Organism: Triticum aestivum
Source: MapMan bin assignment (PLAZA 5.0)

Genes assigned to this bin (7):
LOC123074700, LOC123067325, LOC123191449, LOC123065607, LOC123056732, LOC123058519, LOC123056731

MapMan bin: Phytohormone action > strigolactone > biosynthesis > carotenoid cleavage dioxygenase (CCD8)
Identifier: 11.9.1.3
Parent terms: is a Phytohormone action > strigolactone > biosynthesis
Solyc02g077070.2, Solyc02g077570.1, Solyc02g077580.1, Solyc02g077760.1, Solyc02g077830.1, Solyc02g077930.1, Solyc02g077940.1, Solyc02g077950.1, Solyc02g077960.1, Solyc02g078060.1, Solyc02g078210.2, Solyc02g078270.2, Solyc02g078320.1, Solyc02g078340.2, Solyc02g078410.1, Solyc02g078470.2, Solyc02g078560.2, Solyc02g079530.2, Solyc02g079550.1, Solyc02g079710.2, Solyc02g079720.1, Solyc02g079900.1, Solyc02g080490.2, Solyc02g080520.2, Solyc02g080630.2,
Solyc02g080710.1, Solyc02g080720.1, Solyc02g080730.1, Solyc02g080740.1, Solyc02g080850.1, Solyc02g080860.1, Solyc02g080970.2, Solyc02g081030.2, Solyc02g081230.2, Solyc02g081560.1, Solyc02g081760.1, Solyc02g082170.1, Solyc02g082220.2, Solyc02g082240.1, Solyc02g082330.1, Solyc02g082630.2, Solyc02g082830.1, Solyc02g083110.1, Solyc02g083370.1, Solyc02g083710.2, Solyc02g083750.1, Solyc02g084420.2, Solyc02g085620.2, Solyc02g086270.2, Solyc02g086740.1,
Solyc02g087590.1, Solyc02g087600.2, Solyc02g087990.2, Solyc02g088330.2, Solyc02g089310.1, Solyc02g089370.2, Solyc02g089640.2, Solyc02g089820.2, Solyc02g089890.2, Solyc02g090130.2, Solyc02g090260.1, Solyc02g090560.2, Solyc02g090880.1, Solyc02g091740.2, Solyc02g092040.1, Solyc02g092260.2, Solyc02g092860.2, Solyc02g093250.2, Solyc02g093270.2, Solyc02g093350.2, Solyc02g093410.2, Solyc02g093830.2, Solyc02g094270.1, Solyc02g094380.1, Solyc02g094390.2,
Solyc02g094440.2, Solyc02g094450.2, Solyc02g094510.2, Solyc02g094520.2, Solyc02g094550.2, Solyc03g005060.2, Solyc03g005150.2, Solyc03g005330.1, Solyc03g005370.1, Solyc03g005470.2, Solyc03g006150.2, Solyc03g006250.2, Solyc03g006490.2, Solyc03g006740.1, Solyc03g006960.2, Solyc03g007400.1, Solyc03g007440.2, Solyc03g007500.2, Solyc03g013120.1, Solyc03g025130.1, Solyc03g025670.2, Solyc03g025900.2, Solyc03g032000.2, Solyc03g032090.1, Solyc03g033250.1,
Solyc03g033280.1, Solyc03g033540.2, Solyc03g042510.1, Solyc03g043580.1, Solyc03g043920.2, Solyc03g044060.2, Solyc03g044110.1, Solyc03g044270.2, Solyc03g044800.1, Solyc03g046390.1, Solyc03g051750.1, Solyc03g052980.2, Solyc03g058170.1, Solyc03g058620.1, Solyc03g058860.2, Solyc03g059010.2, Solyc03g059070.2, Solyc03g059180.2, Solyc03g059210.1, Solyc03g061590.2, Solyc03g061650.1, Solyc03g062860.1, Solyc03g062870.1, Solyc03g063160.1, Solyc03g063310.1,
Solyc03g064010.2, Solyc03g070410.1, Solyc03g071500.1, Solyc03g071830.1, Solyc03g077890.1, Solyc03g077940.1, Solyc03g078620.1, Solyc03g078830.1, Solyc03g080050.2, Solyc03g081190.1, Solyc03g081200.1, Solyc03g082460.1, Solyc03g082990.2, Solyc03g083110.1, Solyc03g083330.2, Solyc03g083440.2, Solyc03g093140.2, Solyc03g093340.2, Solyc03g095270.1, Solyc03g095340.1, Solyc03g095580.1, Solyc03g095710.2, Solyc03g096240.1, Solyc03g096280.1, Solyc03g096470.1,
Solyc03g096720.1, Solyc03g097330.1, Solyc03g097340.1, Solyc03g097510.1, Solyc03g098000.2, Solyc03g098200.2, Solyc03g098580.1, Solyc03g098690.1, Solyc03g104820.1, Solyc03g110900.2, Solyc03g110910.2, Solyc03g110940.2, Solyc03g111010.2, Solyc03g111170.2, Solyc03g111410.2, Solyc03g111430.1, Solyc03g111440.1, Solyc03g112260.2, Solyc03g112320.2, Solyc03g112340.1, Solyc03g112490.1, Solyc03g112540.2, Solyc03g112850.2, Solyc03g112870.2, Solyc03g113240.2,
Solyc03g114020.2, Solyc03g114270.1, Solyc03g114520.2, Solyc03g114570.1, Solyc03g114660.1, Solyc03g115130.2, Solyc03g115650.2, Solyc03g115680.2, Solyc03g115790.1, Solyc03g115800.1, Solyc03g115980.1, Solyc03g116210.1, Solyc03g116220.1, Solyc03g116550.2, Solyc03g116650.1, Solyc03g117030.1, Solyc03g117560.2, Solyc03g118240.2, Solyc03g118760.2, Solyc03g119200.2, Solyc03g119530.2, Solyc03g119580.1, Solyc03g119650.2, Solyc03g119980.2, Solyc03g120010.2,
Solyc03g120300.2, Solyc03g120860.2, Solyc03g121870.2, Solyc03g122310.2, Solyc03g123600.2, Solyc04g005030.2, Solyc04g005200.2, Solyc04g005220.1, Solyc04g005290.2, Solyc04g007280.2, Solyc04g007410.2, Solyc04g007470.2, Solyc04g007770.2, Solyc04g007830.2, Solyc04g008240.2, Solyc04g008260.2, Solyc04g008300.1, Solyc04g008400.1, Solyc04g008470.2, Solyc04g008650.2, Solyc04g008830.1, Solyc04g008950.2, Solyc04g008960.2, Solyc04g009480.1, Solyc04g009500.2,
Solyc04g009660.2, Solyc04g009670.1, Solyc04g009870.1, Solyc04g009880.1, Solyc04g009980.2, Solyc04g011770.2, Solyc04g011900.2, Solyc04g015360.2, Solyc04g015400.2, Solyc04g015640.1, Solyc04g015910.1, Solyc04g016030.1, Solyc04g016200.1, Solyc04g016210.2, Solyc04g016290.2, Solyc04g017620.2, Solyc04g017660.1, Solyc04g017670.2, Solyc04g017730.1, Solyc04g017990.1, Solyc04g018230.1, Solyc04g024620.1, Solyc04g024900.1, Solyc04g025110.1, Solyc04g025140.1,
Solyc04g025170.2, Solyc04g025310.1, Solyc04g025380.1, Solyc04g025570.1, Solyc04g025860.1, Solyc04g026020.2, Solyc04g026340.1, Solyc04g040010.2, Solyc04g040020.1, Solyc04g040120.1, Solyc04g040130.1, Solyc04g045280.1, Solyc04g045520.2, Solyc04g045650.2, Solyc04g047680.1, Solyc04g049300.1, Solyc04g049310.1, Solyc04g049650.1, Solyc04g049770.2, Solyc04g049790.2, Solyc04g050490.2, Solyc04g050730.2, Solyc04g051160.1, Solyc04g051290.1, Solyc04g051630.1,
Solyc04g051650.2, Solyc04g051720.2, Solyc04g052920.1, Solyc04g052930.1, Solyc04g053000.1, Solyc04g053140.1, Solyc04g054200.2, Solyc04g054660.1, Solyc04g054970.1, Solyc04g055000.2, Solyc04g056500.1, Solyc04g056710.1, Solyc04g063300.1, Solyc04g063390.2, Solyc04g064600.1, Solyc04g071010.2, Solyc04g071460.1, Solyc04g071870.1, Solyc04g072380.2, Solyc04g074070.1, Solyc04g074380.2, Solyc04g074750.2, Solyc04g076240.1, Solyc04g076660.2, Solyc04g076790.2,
===============
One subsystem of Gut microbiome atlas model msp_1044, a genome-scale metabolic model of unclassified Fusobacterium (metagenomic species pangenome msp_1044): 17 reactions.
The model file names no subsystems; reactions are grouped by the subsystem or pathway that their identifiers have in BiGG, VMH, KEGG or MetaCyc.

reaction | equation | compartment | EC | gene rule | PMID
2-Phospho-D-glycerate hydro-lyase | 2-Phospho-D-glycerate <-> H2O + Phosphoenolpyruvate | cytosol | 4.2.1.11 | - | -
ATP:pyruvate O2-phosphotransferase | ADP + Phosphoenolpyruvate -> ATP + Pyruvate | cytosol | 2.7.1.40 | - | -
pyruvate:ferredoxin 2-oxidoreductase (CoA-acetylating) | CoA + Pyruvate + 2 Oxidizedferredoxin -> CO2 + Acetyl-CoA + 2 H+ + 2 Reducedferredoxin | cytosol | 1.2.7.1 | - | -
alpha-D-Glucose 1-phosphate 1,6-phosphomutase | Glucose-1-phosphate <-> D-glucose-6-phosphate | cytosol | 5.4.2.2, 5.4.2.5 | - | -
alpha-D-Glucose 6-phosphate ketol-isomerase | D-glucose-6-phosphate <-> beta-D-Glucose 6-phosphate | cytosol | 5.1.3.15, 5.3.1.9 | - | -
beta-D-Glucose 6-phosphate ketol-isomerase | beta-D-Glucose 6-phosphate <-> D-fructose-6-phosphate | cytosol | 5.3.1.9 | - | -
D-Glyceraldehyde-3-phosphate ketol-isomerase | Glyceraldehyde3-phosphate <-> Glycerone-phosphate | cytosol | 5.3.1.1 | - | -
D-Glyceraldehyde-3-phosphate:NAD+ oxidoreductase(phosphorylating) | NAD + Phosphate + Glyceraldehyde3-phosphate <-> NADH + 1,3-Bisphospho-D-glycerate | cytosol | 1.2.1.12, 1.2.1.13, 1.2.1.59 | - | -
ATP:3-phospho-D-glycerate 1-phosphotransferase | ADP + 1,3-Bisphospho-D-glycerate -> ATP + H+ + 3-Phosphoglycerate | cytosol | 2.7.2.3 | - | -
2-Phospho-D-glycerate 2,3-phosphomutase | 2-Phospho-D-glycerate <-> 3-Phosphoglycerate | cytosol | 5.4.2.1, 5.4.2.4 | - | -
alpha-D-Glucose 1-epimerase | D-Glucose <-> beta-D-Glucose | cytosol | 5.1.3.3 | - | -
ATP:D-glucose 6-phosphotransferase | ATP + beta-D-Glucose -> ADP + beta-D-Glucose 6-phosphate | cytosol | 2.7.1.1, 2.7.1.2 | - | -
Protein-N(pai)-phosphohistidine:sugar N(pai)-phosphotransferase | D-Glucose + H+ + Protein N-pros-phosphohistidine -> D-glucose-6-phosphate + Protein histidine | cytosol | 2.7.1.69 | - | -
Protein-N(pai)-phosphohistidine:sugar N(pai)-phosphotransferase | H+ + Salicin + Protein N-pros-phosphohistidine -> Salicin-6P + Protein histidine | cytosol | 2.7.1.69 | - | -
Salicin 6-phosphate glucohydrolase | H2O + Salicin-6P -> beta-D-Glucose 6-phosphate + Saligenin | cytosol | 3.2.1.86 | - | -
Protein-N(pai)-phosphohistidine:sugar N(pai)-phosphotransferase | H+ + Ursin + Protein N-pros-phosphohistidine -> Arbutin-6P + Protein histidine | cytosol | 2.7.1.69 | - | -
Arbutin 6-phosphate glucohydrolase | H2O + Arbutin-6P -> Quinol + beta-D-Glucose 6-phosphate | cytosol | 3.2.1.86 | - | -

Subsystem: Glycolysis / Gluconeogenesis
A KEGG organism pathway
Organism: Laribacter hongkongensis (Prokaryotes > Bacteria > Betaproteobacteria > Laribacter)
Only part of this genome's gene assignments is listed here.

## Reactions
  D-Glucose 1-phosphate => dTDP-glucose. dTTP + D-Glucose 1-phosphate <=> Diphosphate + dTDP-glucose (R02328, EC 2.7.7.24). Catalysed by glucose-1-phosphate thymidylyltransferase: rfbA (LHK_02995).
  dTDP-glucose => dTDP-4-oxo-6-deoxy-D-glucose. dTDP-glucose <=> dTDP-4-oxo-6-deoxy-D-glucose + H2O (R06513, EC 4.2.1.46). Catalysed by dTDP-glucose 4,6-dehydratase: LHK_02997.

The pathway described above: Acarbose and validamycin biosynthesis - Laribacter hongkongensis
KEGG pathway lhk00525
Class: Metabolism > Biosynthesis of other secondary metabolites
===============
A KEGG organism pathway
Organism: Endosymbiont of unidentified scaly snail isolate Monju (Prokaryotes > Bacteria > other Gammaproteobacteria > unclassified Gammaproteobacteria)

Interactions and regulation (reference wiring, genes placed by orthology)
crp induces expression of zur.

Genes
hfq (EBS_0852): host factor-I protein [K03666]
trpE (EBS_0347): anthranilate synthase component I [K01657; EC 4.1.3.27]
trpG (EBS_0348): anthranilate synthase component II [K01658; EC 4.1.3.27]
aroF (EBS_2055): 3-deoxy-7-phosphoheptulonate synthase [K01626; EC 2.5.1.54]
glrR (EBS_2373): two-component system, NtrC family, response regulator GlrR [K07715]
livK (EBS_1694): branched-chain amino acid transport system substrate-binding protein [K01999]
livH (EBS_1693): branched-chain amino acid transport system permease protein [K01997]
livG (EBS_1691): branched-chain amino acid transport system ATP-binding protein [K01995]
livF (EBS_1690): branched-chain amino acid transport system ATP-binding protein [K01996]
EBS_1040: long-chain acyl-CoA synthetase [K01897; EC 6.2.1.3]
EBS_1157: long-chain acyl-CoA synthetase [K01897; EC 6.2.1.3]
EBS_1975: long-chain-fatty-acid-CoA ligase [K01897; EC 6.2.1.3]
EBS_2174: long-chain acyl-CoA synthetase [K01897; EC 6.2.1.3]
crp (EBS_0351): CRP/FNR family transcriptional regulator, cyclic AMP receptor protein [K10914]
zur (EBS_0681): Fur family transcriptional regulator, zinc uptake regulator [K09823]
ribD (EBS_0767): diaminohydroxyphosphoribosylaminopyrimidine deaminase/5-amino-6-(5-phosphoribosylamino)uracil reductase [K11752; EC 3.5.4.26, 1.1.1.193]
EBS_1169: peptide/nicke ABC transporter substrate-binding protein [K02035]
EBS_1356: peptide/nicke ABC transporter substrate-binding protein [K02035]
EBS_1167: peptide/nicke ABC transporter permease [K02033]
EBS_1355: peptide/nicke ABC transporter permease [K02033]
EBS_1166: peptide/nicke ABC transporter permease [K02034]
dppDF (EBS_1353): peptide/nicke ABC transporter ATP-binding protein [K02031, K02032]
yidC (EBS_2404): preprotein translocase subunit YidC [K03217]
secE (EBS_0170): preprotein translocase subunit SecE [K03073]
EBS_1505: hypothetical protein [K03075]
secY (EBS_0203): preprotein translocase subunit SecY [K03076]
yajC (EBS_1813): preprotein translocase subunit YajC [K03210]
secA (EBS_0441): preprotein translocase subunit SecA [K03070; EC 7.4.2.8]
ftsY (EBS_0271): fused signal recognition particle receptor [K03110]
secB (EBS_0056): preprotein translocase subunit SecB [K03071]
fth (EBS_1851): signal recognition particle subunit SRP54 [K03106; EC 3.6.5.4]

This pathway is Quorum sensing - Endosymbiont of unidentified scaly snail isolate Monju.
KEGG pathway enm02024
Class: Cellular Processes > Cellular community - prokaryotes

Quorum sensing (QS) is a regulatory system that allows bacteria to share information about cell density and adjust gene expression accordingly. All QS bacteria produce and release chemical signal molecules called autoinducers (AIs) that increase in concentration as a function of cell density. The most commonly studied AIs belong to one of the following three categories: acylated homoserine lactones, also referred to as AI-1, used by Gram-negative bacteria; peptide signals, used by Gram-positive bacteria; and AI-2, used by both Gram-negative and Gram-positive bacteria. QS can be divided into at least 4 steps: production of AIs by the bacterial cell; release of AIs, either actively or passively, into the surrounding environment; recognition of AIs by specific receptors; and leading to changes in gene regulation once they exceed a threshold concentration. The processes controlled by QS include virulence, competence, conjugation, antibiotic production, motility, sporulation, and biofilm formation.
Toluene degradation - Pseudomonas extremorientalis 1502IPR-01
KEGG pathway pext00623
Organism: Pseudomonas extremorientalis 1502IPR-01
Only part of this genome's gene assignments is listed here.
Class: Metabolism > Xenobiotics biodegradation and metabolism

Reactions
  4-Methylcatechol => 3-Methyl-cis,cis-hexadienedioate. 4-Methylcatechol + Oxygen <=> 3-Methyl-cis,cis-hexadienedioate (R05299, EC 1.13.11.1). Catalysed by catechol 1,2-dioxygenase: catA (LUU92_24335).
===============
• **Task item**: All that is wanted is an exact copy of the lines above from the one with "EBS_1169: peptide/nicke ABC" through the one with "Class: Cellular Processes", with both ends included.

• **Output for this exercise**:
EBS_1169: peptide/nicke ABC transporter substrate-binding protein [K02035]
EBS_1356: peptide/nicke ABC transporter substrate-binding protein [K02035]
EBS_1167: peptide/nicke ABC transporter permease [K02033]
EBS_1355: peptide/nicke ABC transporter permease [K02033]
EBS_1166: peptide/nicke ABC transporter permease [K02034]
dppDF (EBS_1353): peptide/nicke ABC transporter ATP-binding protein [K02031, K02032]
yidC (EBS_2404): preprotein translocase subunit YidC [K03217]
secE (EBS_0170): preprotein translocase subunit SecE [K03073]
EBS_1505: hypothetical protein [K03075]
secY (EBS_0203): preprotein translocase subunit SecY [K03076]
yajC (EBS_1813): preprotein translocase subunit YajC [K03210]
secA (EBS_0441): preprotein translocase subunit SecA [K03070; EC 7.4.2.8]
ftsY (EBS_0271): fused signal recognition particle receptor [K03110]
secB (EBS_0056): preprotein translocase subunit SecB [K03071]
fth (EBS_1851): signal recognition particle subunit SRP54 [K03106; EC 3.6.5.4]

This pathway is Quorum sensing - Endosymbiont of unidentified scaly snail isolate Monju.
KEGG pathway enm02024
Class: Cellular Processes > Cellular community - prokaryotes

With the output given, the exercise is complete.